Mention should be made of contemporary images of evil: sadism, victimization of women, video taped beheadings, children burning in villages set afire, the mass graves of genocide. As wisdom rejoices in the joy and gladness of righteousness, evil delights in its deliberate rejection of righteousness. The violence of evil is always associated with pain, suffering, and destruction, and its violence is directed toward many kinds of targets. Corporate structures that knowingly contribute to the destruction of the environment and the health of the planet are evil.

I would offer one word of caution to these observations.  There is always a danger of demonizing the unfamiliar for its strangeness by labeling it as evil.  How, for instance, can we call the nation of North Korea evil, while sparing the nation of Syria from this same designation?  Here, I would say, the coordination of intent guides perception:  the face of the nation of North Korea appears more resolute in its violent determination than does the face of Syria.

Getting back to the Lord’s Prayer, let us consider our responsibility, individually and as a church, to hand on the teachings of Jesus, which are the antidote to evil.  We learn these teachings from the Lord’s Prayer, as also from Apostles Creed, the sacraments, and most importantly, the Canon of Scriptures that are the Word of God. Truly, everything else is beside the point, which is why we pray, “Thy will be done.”  Our will is not God’s will, unless it conforms with God’s teachings.  Jesus teaches that the Divine Will is to bring in the Kingdom, “on earth as it is in heaven.”  God’s kingdom is established in heaven and will be established on earth.

We represent the kingdom in several ways: by feeding the hungry, clothing the naked, visiting the sick, the widowed, and the prisoner, helping each other with practical concerns, such as finding employment, being merciful to everyone we encounter, exercising self-denial and frugality in spending on ourselves, so that we will have more to give to others, and being ready to receive in return all sorts of ridicule and persecution. These practices of discipleship are sanctioned by Scripture, and John Wesley identified them in his General Rules for United Societies as essential to Methodist membership.[i] We are to hold each other accountable, as a church, for working out our salvation with fear and trembling.

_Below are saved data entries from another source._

EC 2.3.1.179: beta-ketoacyl-[acyl-carrier-protein] synthase II

Reaction catalysed:
- (9Z)-hexadecenoyl-[ACP] + malonyl-[ACP] + H(+) = 3-oxo-(11Z)-octadecenoyl-[ACP] + holo-[ACP] + CO2
Other names: 3-oxoacyl-acyl carrier protein synthase I; beta-ketoacyl-ACP synthase II; KASII; KAS II
Comments:
- Involved in the dissociated (or type II) fatty acid biosynthesis system that occurs in plants and bacteria.
- While the substrate specificity of this enzyme is very similar to that of EC 2.3.1.41, it differs in that palmitoleoyl-ACP is not a good substrate of EC 2.3.1.41 but is an excellent substrate of this enzyme.
- The fatty-acid composition of Escherichia coli changes as a function of growth temperature, with the proportion of unsaturated fatty acids increasing with lower growth temperature.
- Controls the temperature-dependent regulation of fatty-acid composition, with mutants lacking this acivity being deficient in the elongation of palmitoleate to cis-vaccenate at low temperatures.
Class: Transferases (EC 2.-.-.-) > Acyltransferases (EC 2.3.-.-) > Transferring groups other than amino-acyl groups (EC 2.3.1.-)
Rhea reactions: (9Z)-hexadecenoyl-[ACP] + malonyl-[ACP] + H(+) = 3-oxo-(11Z)-octadecenoyl-[ACP] + holo-[ACP] + CO2 (RHEA:55040)
Pathways recorded on its proteins:
- Lipid metabolism; fatty acid biosynthesis (17)

Swiss-Prot proteins (17 in 17 organisms):
- Bacillus subtilis (strain 168): fabF (O34340)
- Coxiella burnetii (strain RSA 493 / Nine Mile phase I): fabF (Q83E37)
- Escherichia coli (strain K12): fabF (P0AAI5)
- Escherichia coli O157:H7: fabF (P0AAI7)
- Escherichia coli O6:H1 (strain CFT073 / ATCC 700928 / UPEC): fabF (P0AAI6)
- Rhizobium meliloti (strain 1021) (Ensifer meliloti) (Sinorhizobium meliloti): fabF (P56902)
- Shigella flexneri: fabF (P0AAI8)
- Staphylococcus aureus: fabF (Q5TKS0)
- Staphylococcus aureus (strain COL): fabF (Q5HHA1)
- Staphylococcus aureus (strain MRSA252): fabF (Q6GIA3)
- Staphylococcus aureus (strain MSSA476): fabF (Q6GAU2)
- Staphylococcus aureus (strain MW2): fabF (Q8NXE1)
- Staphylococcus aureus (strain Mu50 / ATCC 700699): fabF (Q99VA6)
- Staphylococcus aureus (strain N315): fabF (Q7A6F8)
- Synechocystis sp. (strain ATCC 27184 / PCC 6803 / Kazusa): fabF (P73283)
- Vibrio cholerae serotype O1 (strain ATCC 39315 / El Tor Inaba N16961): fabF (Q9KQH9)
- Vibrio harveyi (Beneckea harveyi): fabF (P55338)
Text mining of the figure suggests these Homo sapiens genes: LRP6, LRP5, CTNNB1, APC, LEF1
Text mining of the figure suggests these Mus musculus genes: Lrp6, Lrp5, Ctnnb1, Apc, Lef1

Caption: β-Catenin plays two main functions in the cell. a β-Catenin interacts with Cadherins at the internal site of the membrane and links them to the actin cytoskeleton together with α-catenin. b Cytoplasmic β-catenin plays an effector role in the canonical Wnt pathway. In the absence of WNT ligands, β-catenin is phosphorylated by GSK3α/β and subsequently degraded in the proteasome. Upon Wnt stimulation of a Frizzled receptor, Dishevelled (DVL) recruits AXIN to the LRP5/6 co-receptor, β-catenin is stabilized, enters the nucleus, and activates LEF1/TCF transcription factors
Paper: Physiological Role of β-Catenin/TCF Signaling in Neurons of the Adult Brain. Marta B. Wisniewska. Neurochem Res. 2013 Jun;38(6):1144-1155. PMC3653035, F1
Pathway figure: Beta-Catenin plays two main functions in the cell
Dietary Curcumin Alleviated Acute Ileum Damage of Ducks (Anas platyrhynchos) Induced by AFB1 through Regulating Nrf2-ARE and NFKB Signaling Pathways
Dietary Curcumin Alleviated Acute Ileum Damage of Ducks (Anas platyrhynchos) Induced by AFB1 through Regulating Nrf2-ARE and NF-κB Signaling Pathways. Sanjun Jin, et al. Foods. 2021 Jun;10(6):1370. PMC8231806, F6

The antioxidant damage mechanism of dietary curcumin through Nrf2-ARE signaling pathway to elevate the expression of its downstream genes, including the antioxidant enzymatic system (CAT, SOD1, GPX and GST) and phase Ⅱ detoxification enzymes (NQO-1, HO-1, GCLC and GCLM), as well as anti-inflammatory mechanism via inhibiting expression of genes related to NF-κB signaling pathway.

Possible Homo sapiens genes, matched automatically to the figure's text: KEAP1, CAT, NQO1, GCLC, GCLM, TLR4, TXNIP, NLRP3, RELA
PUS1
Organism: Homo sapiens
Identifier: Q9Y606
Protein name: Pseudouridylate synthase 1 homolog

Regulation collected from pathway and interaction resources:
1. AR (Androgen receptor) regulates transcription of PUS1 [HTRIdb; PMID 20610535]

Intercellular roles and location: intracellular
PTER (Homo sapiens): relations recorded in HumanCyc
These relations were computed from reaction records, so a cited paper may support only one of the underlying steps.

PTER catalyses a step that precedes the step catalysed by SULT1A2 [PMID 447677].
PTER controls consumption of aminoparathion; aryl dialkyl phosphate; paraoxon; parathion; parathion-methyl.
PTER controls production of 4-aminophenol; 4-nitrophenolate; Dimethylthiophosphate; O,O-diethyl thiophosphate; dialkyl phosphate(1-); diethylphosphate(1-); phenols.
Magellanine
KEGG compound C09886

## Properties
- Formula: C17H25NO2
- Exact mass: 275.1885
- Mol weight: 275.39

## Cross-references
- CAS: 61273-75-4
- PubChem: 12072
- KNApSAcK: C00001949
- NIKKAJI: J18.335K
RX (cpd11846) in ModelSEED biochemistry

formula R2, charge 0, mass 0.0; SMILES **

Synonyms: Organic halide; organic halide; organic halides; organohalogen compounds

KEGG C01322; MetaCyc RX; ChEBI 17792

Consumed in:
- GSH + RX <=> HX + R-S-Glutathione (rxn06401, EC 2.5.1.18)
- GSH + RX <=> H+ + Halide + S-Substituted-Glutathione (rxn19876, EC 2.5.1.18)
- GSH + RX <=> R-S-Glutathione + C01318 (rxn31674, EC 2.5.1.18)
- GSH + RX <=> H+ + Halide + R-S-Glutathione (rxn39402)
- GSH + RX <=> H+ + R-S-Glutathione + Sulfur-Acceptors (rxn49063)
Transport Outer Membrane in Shigella sonnei Ss046
Subsystem of iSSON_1240, a genome-scale metabolic model of Shigella sonnei Ss046. It holds 1 reaction and 5 genes.

reaction | equation | compartment | EC | gene rule | PMID
Salmochelin S4 Fe III transport via ton system extracellular | H+ [periplasm] + Salmochelin-S4-Fe-III [extracellular space] => H+ [cytosol] + Salmochelin-S4-Fe-III [periplasm] | several | - | (fepA [SSON_0534] or cirA [SSON_2211]) and (tonB [SSON_1914] and exbD [SSON_3148] and exbB [SSON_3149]) | -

Today’s gospel reading, the familiar parable of the Prodigal son (in Luke 15:1-3, 11b-32), is the story of a father, the repentance of his profligate son, and of resentment spawned by mercy.  It is the story of God’s relationship with Israel, and it is our story, the story of each of us as we are added to the body of Christ and become through adoption heirs of his eternal kingdom.  Note the moving prayer we find in vs 18-19, repeated again in vs 21: “Father, I have sinned against heaven, and in your sight; I am no longer worthy to be called your son; make me as one of your hired men.” God responds to this prayer with joy over repentance, and his mercy triumphs over justice.

Let us conclude these reflections with a quote from Jeffrey Burton Russell, from his book The Prince of Darkness: Radical Evil and the Power of Good in History: “Evil is not effectively resisted with hatred and with guns. The only response to evil that has ever worked is the response of Jesus … and that is to lead a life of love. That means what it has always meant: visiting the sick, giving to the poor, helping those who need help.” We may add that in the society of our church it means also to renounce all desires for power and authority over our brothers and sisters, as we work out our salvation united in prayer, in response to the word of God preached, “and watch over one another in love” on the way to becoming ambassadors of Christ.  Amen.